Parmi les porteurs de ces noms, il en est beaucoup qui ne possèdent
plus les domaines correspondants. Pourtant, il n'est pas rare de retrouver
certains porteurs de noms de lieux non loin de l'endroit en question.
Ces
noms désignaient les lieux proches du domicile d'un individu
(route, chemin, source, cours d'eau, marécage, toponymie alpine,
monastère, chapelle, etc.), ou les régions d'origine
de nouveaux habitants (hameau, village, ville, région, pays,
etc.).
Il
pouvait s'agir, par exemple, d'une personne vivant près d'un
pont (Dupont, Dupontet, Dupontel etc.), ou venant d'Auvergne (Lauvergne,
Larverne, Larvergne etc.).
Mais
on désignait également l'individu par un terme rappelant
la caractéristique de sa maison : Kergoat (« maison en
bois »), Piarresteguy (« demeure de pierre »).
Les
noms dit « d'état » :
Cette
catégorie regroupe des noms issus des fonctions occupées
par les personnes auxquelles ils ont été attribués.
Ils
apparaissent en France à partir du XIIème siècle, époque à laquelle
la vie sociale prend une véritable place en France. C'est en
effet la période où naît la petite bourgeoisie
englobant les artisans, les petits commerçants, ainsi que toutes
les professions issues de la fonction publique. Les avocats et les
religieux, jusqu'alors au service de la noblesse, se mettent a côtoyer
cette bourgeoisie génératrice de développement économique.
Les
porteurs de ces noms n'exerçaient pas forcement cette profession.

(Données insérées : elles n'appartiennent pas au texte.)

Lysine degradation - Haemophilus influenzae 723
KEGG pathway hix00310
Organism: Haemophilus influenzae 723 (Prokaryotes > Bacteria > other Gammaproteobacteria > Haemophilus)
Class: Metabolism > Amino acid metabolism

[Reactions]
- Acetoacetyl-CoA => Acetyl-CoA. 2 Acetyl-CoA <=> CoA + Acetoacetyl-CoA (R00238, EC 2.3.1.9). Catalysed by acetyl-CoA C-acetyltransferase: thlA (NTHI723_00839).
- (R)-2-Hydroxyglutarate <=> 2-Oxoglutarate (R13036, EC 1.1.-.-). Catalysed by (R)-2-hydroxyglutarate dehydrogenase: NTHI723_00482.
- [Dihydrolipoyllysine-residue succinyltransferase] S-glutaryldihydrolipoyllysine => Glutaryl-CoA. Glutaryl-CoA + Enzyme N6-(dihydrolipoyl)lysine <=> CoA + [Dihydrolipoyllysine-residue succinyltransferase] S-glutaryldihydrolipoyllysine (R02571, EC 2.3.1.61). Catalysed by 2-oxoglutarate dehydrogenase E2 component (dihydrolipoamide succinyltransferase): sucB (NTHI723_00356).
- Enzyme N6-(dihydrolipoyl)lysine => Enzyme N6-(lipoyl)lysine. Enzyme N6-(dihydrolipoyl)lysine + NAD+ <=> Enzyme N6-(lipoyl)lysine + NADH + H+ (R07618, EC 1.8.1.4). Catalysed by dihydrolipoyl dehydrogenase: lpdA (NTHI723_00331).
- Acetoacetate + Butanoyl-CoA => Acetoacetyl-CoA. Butanoyl-CoA + Acetoacetate <=> Butanoic acid + Acetoacetyl-CoA (R01365, EC 2.8.3.9). Catalysed by acetate CoA/acetoacetate CoA-transferase alpha subunit: atoD (NTHI723_00836); acetate CoA/acetoacetate CoA-transferase beta subunit: atoA (NTHI723_00837).
1. enoyl-[acyl-carrier-protein] reductase (NADH) (n-C16:0), EC 1.3.1.9
   NADH + H+ + (2E)-Hexadecenoyl-[acp] → NAD + Palmitoyl-ACP  (cytosol)
2. fatty-acyl-ACP hydrolase, EC 3.1.2.14
   H2O + Palmitoyl-ACP → H+ + Palmitate + ACP  (cytosol)
Subsystem: superpathway of fatty acid biosynthesis II (plant)

1. D-lactate dehydrogenase, EC 1.1.2.4
   D-Lactate + Ubiquinone-8 → Pyruvate + Ubiquinol-8  (cytosol)
Subsystem: superpathway of methylglyoxal degradation

1. Spermidine acetyltransferase, EC 2.3.1.57
   Acetyl-CoA + Spermidine → CoA + H+ + N1-Acetylspermidine  (cytosol)
Subsystem: spermine and spermidine degradation I

1. stearoyl-glycerol-3-phosphate O-acyltransferase, EC 2.3.1.15
   Glycerol-3-phosphate + strcoa → CoA + 1-octadecanoyl-sn-glycerol 3-phosphate  (cytosol)
Subsystem: superpathway of phospholipid biosynthesis I (bacteria)

1. aldophosphamide:glutathione R-transferase, EC 2.5.1.18
   GSH + Aldophosphamide ⇌ H2O + 4-Glutathionyl cyclophosphamide  (cytosol)
2. Monoethylglycinexylidide amidohydrolase, EC 3.1.1.1
   H2O + Monoethylglycinexylidide ⇌ H+ + 2,6-DMA + N-Ethylglycine  (cytosol)
Subsystem: Drug metabolism - cytochrome P450

1. Glutathione S-transferase, EC 2.5.1.18
   GSH + R-CN ⇌ H+ + HCN + R-S-Glutathione  (cytosol)
Subsystem: Fluorobenzoate degradation

1. acetyl-CoA:demethylphosphinothricin N-acetyltransferase, EC 2.3.1.-, 2.3.1.183
   Acetyl-CoA + Demethylphosphinothricin ⇌ CoA + N-Adpt  (cytosol)
Subsystem: Phosphonate and phosphinate metabolism

1. S-sulfanylglutathione:oxygen oxidoreductase, EC 1.13.11.18
   H2O + O2 + S-Sulfanylglutathione → GSH + Sulfite  (cytosol)
Subsystem: sulfide oxidation III (persulfide dioxygenase)

1. 2-dehydro-L-idonate:NADP+ 5-oxidoreductase, EC 1.1.1.274
   NADP + L-Sorbosonate ⇌ NADPH + H+ + 2,5-diketo-D-gluconate  (cytosol)
Subsystem: ketogluconate metabolism

1. ATP synthase (four protons for one ATP) (periplasm), EC 3.6.3.14, 7.1.2.2
   ADP [cytosol] + Phosphate [cytosol] + 4 H+ [extracellularC] → H2O [cytosol] + ATP [cytosol] + 3 H+ [cytosol]
Subsystem: ATP biosynthesis

1. 4-Methyl-2-oxopentanoate:NAD+ oxidoreductase, EC 1.2.1.25
   ADP + Phosphate + Isovaleryl-CoA → ATP + CoA + Isovaleric acid  (cytosol)
Subsystem: L-leucine degradation I
- H(+) + NADH(2-) + a [pyruvate dehydrogenase E2 protein] N6-lipoyl-L-lysine <=> a [pyruvate dehydrogenase E2 protein] N6-dihydrolipoyl-L-lysine + NAD(+) in the intracellular. MNXR24110_i (EC 1.8.1.4), encoded by MetaCyc_GHVD_392_MONOMER.
- CoA + a [pyruvate dehydrogenase E2 protein] N6-S-acetyldihydrolipoyl-L-lysine <=> a [pyruvate dehydrogenase E2 protein] N6-dihydrolipoyl-L-lysine + acetyl-CoA(4-) in the intracellular. MNXR24111_i (EC 2.3.1.12), no gene assigned.
- H2O + 3-[(3aS,4S,5R,7aS)-5-hydroxy-7a-methyl-1-oxo-octahydro-1H-inden-4-yl]-3-oxopropanoyl-CoA <=> H(+) + 3-[(3aS,4S,5R,7aS)-5-hydroxy-7a-methyl-1-oxo-octahydro-1H-indene-4-carboxylate + acetyl-CoA(4-) in the intracellular. MNXR22346_i (EC 3.1.2.-), no gene assigned.
- H(+) + NADH(2-) + (S)-lactaldehyde <=> (S)-propane-1,2-diol + NAD(+) in the intracellular. (S)-Propane-1,2-diol:NAD+ oxidoreductase (EC 1.1.1.77), encoded by MetaCyc_GHVD_125_MONOMER.
- H(+) + NADH(2-) + (R)-lactaldehyde <=> NAD(+) + (R)-propane-1,2-diol in the intracellular. (R)-Propane-1,2-diol:NAD+ oxidoreductase (EC 1.1.1.21, 1.1.1.77), encoded by MetaCyc_GHVD_125_MONOMER.
- H(+) + NADH(2-) + a trans-octadec-2-enoyl-[acp] <=> a stearoyl-[acp] + NAD(+) in the intracellular. MNXR23934_i (EC 1.3.1.9), no gene assigned.
- H(+) + NADH(2-) + keto-D-fructose <=> D-glucitol + NAD(+) in the intracellular. MNXR21907_i (EC 1.1.1.14), encoded by MetaCyc_GHVD_97_MONOMER.
- H(+) + NADH(2-) + L-sorbopyranose <=> L-iditol + NAD(+) in the intracellular. L-iditol:NAD+ 2-oxidoreductase (EC 1.1.1.14), encoded by MetaCyc_GHVD_97_MONOMER.
- H(+) + NADH(2-) + keto-D-fructose <=> D-mannitol + NAD(+) in the intracellular. MNXR20535_i (EC 1.1.1.67), encoded by MetaCyc_GHVD_91_MONOMER.
- H(+) + NADH(2-) + D-tagaturonate <=> D-altronate + NAD(+) in the intracellular. MNXR4977_i (EC 1.1.1.58), encoded by MetaCyc_GHVD_19_MONOMER.
- H(+) + NADH(2-) + keto-D-fructuronate <=> D-mannonate + NAD(+) in the intracellular. MNXR37188_i (EC 1.1.1.57), encoded by MetaCyc_GHVD_91_MONOMER.
- H(+) + a reduced 2[4Fe-4s] ferredoxin + NAD(+) <=> NADH(2-) + an oxidized 2[4Fe-4s] ferredoxin in the intracellular. MNXR22092_i (EC 1.18.1.3), encoded by MetaCyc_GHVD_690_MONOMER.
- H(+) + 2 a reduced [2Fe-2S] ferredoxin + NAD(+) <=> NADH(2-) + 2 an oxidized [2Fe-2S] ferredoxin in the intracellular. MNXR20352_i (EC 1.18.1.3), encoded by MetaCyc_GHVD_690_MONOMER.
- H(+) + NADH(2-) + 3-dehydro-2-deoxy-D-gluconate <=> 2-deoxy-D-gluconate + NAD(+) in the intracellular. R04049 (EC 1.1.1.125), encoded by MetaCyc_GHVD_1440_MONOMER.
- NADH(2-) + 3-ammonio-2-oxopropyl phosphate(1-) + CO(2) <=> 4-(phosphonooxy)-L-threonine + NAD(+) in the intracellular. 4-(phosphonooxy)threonine:NAD oxidoreductase (EC 1.1.1.262), encoded by MetaCyc_GHVD_671_MONOMER.
- phytenal: C20H38O + NAD(+) + H2O <=> phytenate: C20H37O2 + NADH(2-) + 2 H(+) in the intracellular. RXN66-479, no gene assigned.
- H(+) + NADH(2-) + 3-[(3aS,4S,5R,7aS)-5-hydroxy-7a-methyl-1-oxo-octahydro-1H-inden-4-yl]-3-oxopropanoyl-CoA <=> NAD(+) + 3-[(3aS,4S,5R,7aS)-5-hydroxy-7a-methyl-1-oxo-octahydro-1H-inden-4-yl]-3-hydroxypropanoyl-CoA in the intracellular. MNXR22345_i (EC 1.1.1.35), no gene assigned.
- H2O + (2E)-3-[(3aS,4S,5R,7aS)-5-hydroxy-7a-methyl-1-oxo-octahydro-1H-inden-4-yl]prop-2-enoyl-CoA <=> 3-[(3aS,4S,5R,7aS)-5-hydroxy-7a-methyl-1-oxo-octahydro-1H-inden-4-yl]-3-hydroxypropanoyl-CoA in the intracellular. MNXR22344_i (EC 4.2.1.-), no gene assigned.
- H(+) + NADH(2-) + propanoyl-CoA <=> CoA + NAD(+) + propanal in the intracellular. MNXR62675_i (EC 1.2.1.-), no gene assigned.
- H2O + octanal + NAD(+) <=> 2 H(+) + NADH(2-) + octanoate in the intracellular. MNXR20704_i (EC 1.2.1.3), encoded by MetaCyc_GHVD_2468_MONOMER.
Lactobacillus paracasei NRIC 1917 (Tjmoutinho/Lactobacillus): Nicotinate and nicotinamide metabolism
Organism: Lacticaseibacillus paracasei NRIC 1917
10 reactions and 9 genes.
The model file names no subsystems; reactions are grouped by the subsystem or pathway that their identifiers have in BiGG, VMH, KEGG or MetaCyc.

1. N-Ribosylnicotinamide:orthophosphate ribosyltransferase (rxn01646_c), EC 2.4.2.1
   Phosphate + N-Ribosylnicotinamide ⇌ H+ + Nicotinamide + Ribose 1-phosphate  (cytosol)
   Genes: 1435039_._3_._peg_._2854

2. Nicotinamide amidohydrolase (rxn00938_c), EC 3.5.1.19, 3.5.1.4
   H2O + Nicotinamide → NH3 + Niacin  (cytosol)
   Genes: 1435039_._3_._peg_._217

3. Nicotinate D-ribonucleoside:orthophosphate ribosyltransferase (rxn01647_c), EC 2.4.2.1
   Phosphate + Nicotinate D-ribonucleoside ⇌ H+ + Niacin + Ribose 1-phosphate  (cytosol)
   Genes: 1435039_._3_._peg_._2854

4. Nicotinate D-ribonucleotide:diphosphate phosphoribosyltransferase (rxn01265_c), EC 2.4.2.11
   PPi + Nicotinate ribonucleotide ⇌ PRPP + Niacin  (cytosol)
   Genes: 1435039_._3_._peg_._218 or 1435039_._3_._peg_._2416

5. Nicotinate-nucleotide:pyrophosphate phosphoribosyltransferase (carboxylating) (rxn02402_c), EC 2.4.2.19
   H+ + PRPP + Quinolinate → CO2 + PPi + Nicotinate ribonucleotide  (cytosol)
   Genes: 1435039_._3_._peg_._1570

6. ATP:nicotinamide-nucleotide adenylyltransferase (rxn02155_c), EC 2.7.7.1, 2.7.7.18
   ATP + Nicotinate ribonucleotide ⇌ PPi + Deamido-NAD  (cytosol)
   Genes: 1435039_._3_._peg_._2266 or 1435039_._3_._peg_._2266

7. deamido-NAD+:ammonia ligase (AMP-forming) (rxn00138_c), EC 6.3.1.5, 6.3.5.1
   ATP + NH3 + Deamido-NAD → NAD + PPi + AMP + 2 H+  (cytosol)
   Genes: 1435039_._3_._peg_._2418

8. ATP:N-ribosylnicotinamide 5'-phosphotransferase (rxn01671_c), EC 2.7.1.22
   ATP + N-Ribosylnicotinamide ⇌ ADP + H+ + Nicotinamide ribonucleotide  (cytosol)
   Genes: 1435039_._3_._peg_._12

9. ATP:nicotinamide-nucleotide adenylyltransferase (rxn00105_c), EC 2.7.7.1, 2.7.7.18
   ATP + Nicotinamide ribonucleotide ⇌ NAD + PPi  (cytosol)
   Genes: 1435039_._3_._peg_._2266

10. ATP:NAD+ 2'-phosphotransferase (rxn00077_c), EC 2.7.1.23
   ATP + NAD ⇌ NADP + ADP + H+  (cytosol)
   Genes: 1435039_._3_._peg_._1809

Genes: 1435039_._3_._peg_._1570, 1435039_._3_._peg_._217, 1435039_._3_._peg_._2266, 1435039_._3_._peg_._2854, 1435039_._3_._peg_._218, 1435039_._3_._peg_._2416, 1435039_._3_._peg_._12, 1435039_._3_._peg_._1809, 1435039_._3_._peg_._2418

En effet, le maître dont ils dépendaient transmettait
a ses serviteurs son nom générique.
La
quasi totalité de ces noms révèlent une caractéristique
liée a la vie sociale (Ex. : Avoyer « Avocat »,
Chevalier, Maréchal, Prévosts, Clerc, Abbey, Évêque).
Il
est a noter que ces noms se retrouvent sur l'ensemble du territoire
français, avec dans certains cas des modifications orthographiques
liées au changement de région, le sens ne changeant guère.
De
part leur spécificité ces noms sont les plus rares en
France.
Les
noms de métiers :
Entre le Vème et
le Xème siècle, les habitants de la France
ne portaient que leurs noms de baptême. A partir du XIIème siècle,
pour différencier les homonymes devenus trop nombreux, certains
noms de métiers furent adoptés pour désigner
les individus.
C'est
plus tard, au hasard d'un acte de baptême, de mariage ou de sépulture
que les noms de métiers sont devenus héréditaires,
se transformant en nom de famille.
Il
est a noter, que ces noms relèvent plutôt d'une origine
citadine. En effet, c'est dans les bourgs et dans les lieux de foires
que l'on retrouve le plus souvent artisans et négociants. Voici
quelques exemples de noms de métiers : Couturier, Fournier,
Lefebure, Barbier, Wagner (charron), Schumacher (cordonnier), Mitterand
(le mesureur).
Les
sobriquets :
Il est
assez difficile de bien repérer un nom répertorié comme « sobriquet ».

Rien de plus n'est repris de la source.